EMTs and ambulances, white hallways and bright lights. My fault.My goddamn fault.

“More than anyone else I know,” she continues.

“What?” Mandy pulls me back to the kitchen, where I’m taking part in a conversation I don’t want to have. “Couldn’t we just work in fucking silence?”

“See. You did it again.” She waves a finger at me.

“What?”

“Said fuck.”

“Fuck?” I scowl at her. If she keeps poking that damn dough like that swearing will be the least of our problems.

“Exactly. You swear all the time. Is that because you’re always in a foul mood?”

“I’m not in a foul mood,” I huff. This is nothing but frustration and impatience at being stuck with a complete novice in my kitchen. Yes, she’s volunteering, but surely Claire could have found her something better to do that would have kept her out of my face, instead of making it impossible to ignore how attractive she is. Or that she can’t cook to save herself.

I leave vegetable prep and stride across the kitchen to stand behind her. “What the fuck do you think you’re doing?”

“I’m doing what you told me to,” she snaps.

“I told you to knead the fucking dough, not poke it.” Leaning over her shoulder, I glare at the sticky blob in front of her. “Did no one teach you to fucking cook?”

“No, they didn’t.” She glances at me, and her dark lashes flutter.

There’s this scent in my kitchen. This faded aroma that I thought might have been the flowers Claire carts through the kitchen a couple days a week, and now I realize is Mandy. Her soap, or a subtle perfume, or maybe just the aroma of her skin. It tickles my nostrils, and I stop myself from sucking in a breath as I plant my hands on her waist and lift her bodily out of my way. “What kind of irresponsible parents did you have? How the fuck did they expect you to fend for yourself at, how old are you?”

“Twenty-three,” she says. “And my parents were great people. I don’t care that they didn’t teach me to cook.”

I do a double take because I swear there was a wobble in her voice. A slight hitch that isn’t usual. Her expression is neutral, other than the brow she lifts as if asking what the hell I’m looking at. Honest truth. Even though I expect to see sadness on her face I have no fucking idea why. Fuck, now I’m pushing my own messed up shit on other people. “Of course they were. Wait, were?”
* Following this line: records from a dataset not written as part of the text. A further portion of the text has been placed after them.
# Protein homeostasis > ubiquitin-proteasome system > N-degron pathways > Arg/N-degron pathway

Organism: Digitaria exilis
Source: MapMan bin assignment (PLAZA 5.0)

Protein homeostasis > ubiquitin-proteasome system > N-degron pathways > Arg/N-degron pathway > N-terminal modification (29):
- Dexi9B01G0013390
- Dexi7B01G0019630
- Dexi7A01G0019350
- Dexi9B01G0013750
- Dexi3B01G0014920
- Dexi9A01G0014610
- Dexi6A01G0015980
- Dexi7B01G0023030
- Dexi7A01G0018830
- Dexi9A01G0014890
- Dexi3B01G0037880
- Dexi7A01G0022270
- Dexi7B01G0020160
- Dexi4A01G0017750
- Dexi3A01G0014720
- Dexi9A01G0015130
- Dexi4B01G0017380
- Dexi3A01G0035930
- Dexi2B01G0019160
- Dexi5B01G0003720
- Dexi9B01G0013730
- Dexi9B01G0013790
- Dexi6B01G0015200
- Dexi3B01G0026000
- Dexi2A01G0020320
- Dexi9A01G0014880
- Dexi3A01G0025340
- Dexi9A01G0014830
- Dexi9B01G0013720

Protein homeostasis > ubiquitin-proteasome system > N-degron pathways > Arg/N-degron pathway > Arg/N-recognin activities (2):
Dexi1A01G0020740 Dexi1B01G0019390

Identifier: 19.2.1.2
Parent terms: is a Protein homeostasis > ubiquitin-proteasome system > N-degron pathways
Child terms with annotated genes: Protein homeostasis > ubiquitin-proteasome system > N-degron pathways > Arg/N-degron pathway > N-terminal modification (29); Protein homeostasis > ubiquitin-proteasome system > N-degron pathways > Arg/N-degron pathway > Arg/N-recognin activities (2)
Cornified envelope formation - Ensifer aridi
KEGG pathway eaw04382
Organism: Ensifer aridi (Prokaryotes > Bacteria > Alphaproteobacteria > Ensifer)
Only part of this genome's gene assignments is listed here.
Class: Organismal Systems > Development and regeneration

[Genes]
- hutH (ACEP9W_18135): histidine ammonia-lyase [K01745; EC 4.3.1.3]
- hutH (ACEP9W_21060): histidine ammonia-lyase [K01745; EC 4.3.1.3]
- hutH (ACEP9W_29055): histidine ammonia-lyase [K01745; EC 4.3.1.3]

Is that why I caught a note of sadness?

“They passed away just after I was born.” She shrugs, and then grips her elbow with the opposite hand. “Car accident.”

“Shit. Losing people at any stage is…” I’m a fucking prick for being such an ass to her without knowing anything about her. My chest tightens the way it always does when Juliette pierces my thoughts. In the distance, Soldier whinnies. “I’m sorry.”

“Why? You didn’t cause the accident. And I didn’t know them, not really.” She brushes her fingers down the inside of her arm, and I have an acute need to know what that sensation would feel like. “Now, since you keep complaining about how I don’t know how to cook, why don’t you teach me?”

“Sure,” I say, turning to the dough in front of us and gesturing her forward. I mean what other choice do I have? I already tried to convince Claire that Mandy would be of better use in any other part of the ranch, specifically one that didn’t involve my kitchen or the possibility of food poisoning, and she’s still here. May as well teach her how to be useful since I’m stuck with her for the summer. “Have you ever given a massage?”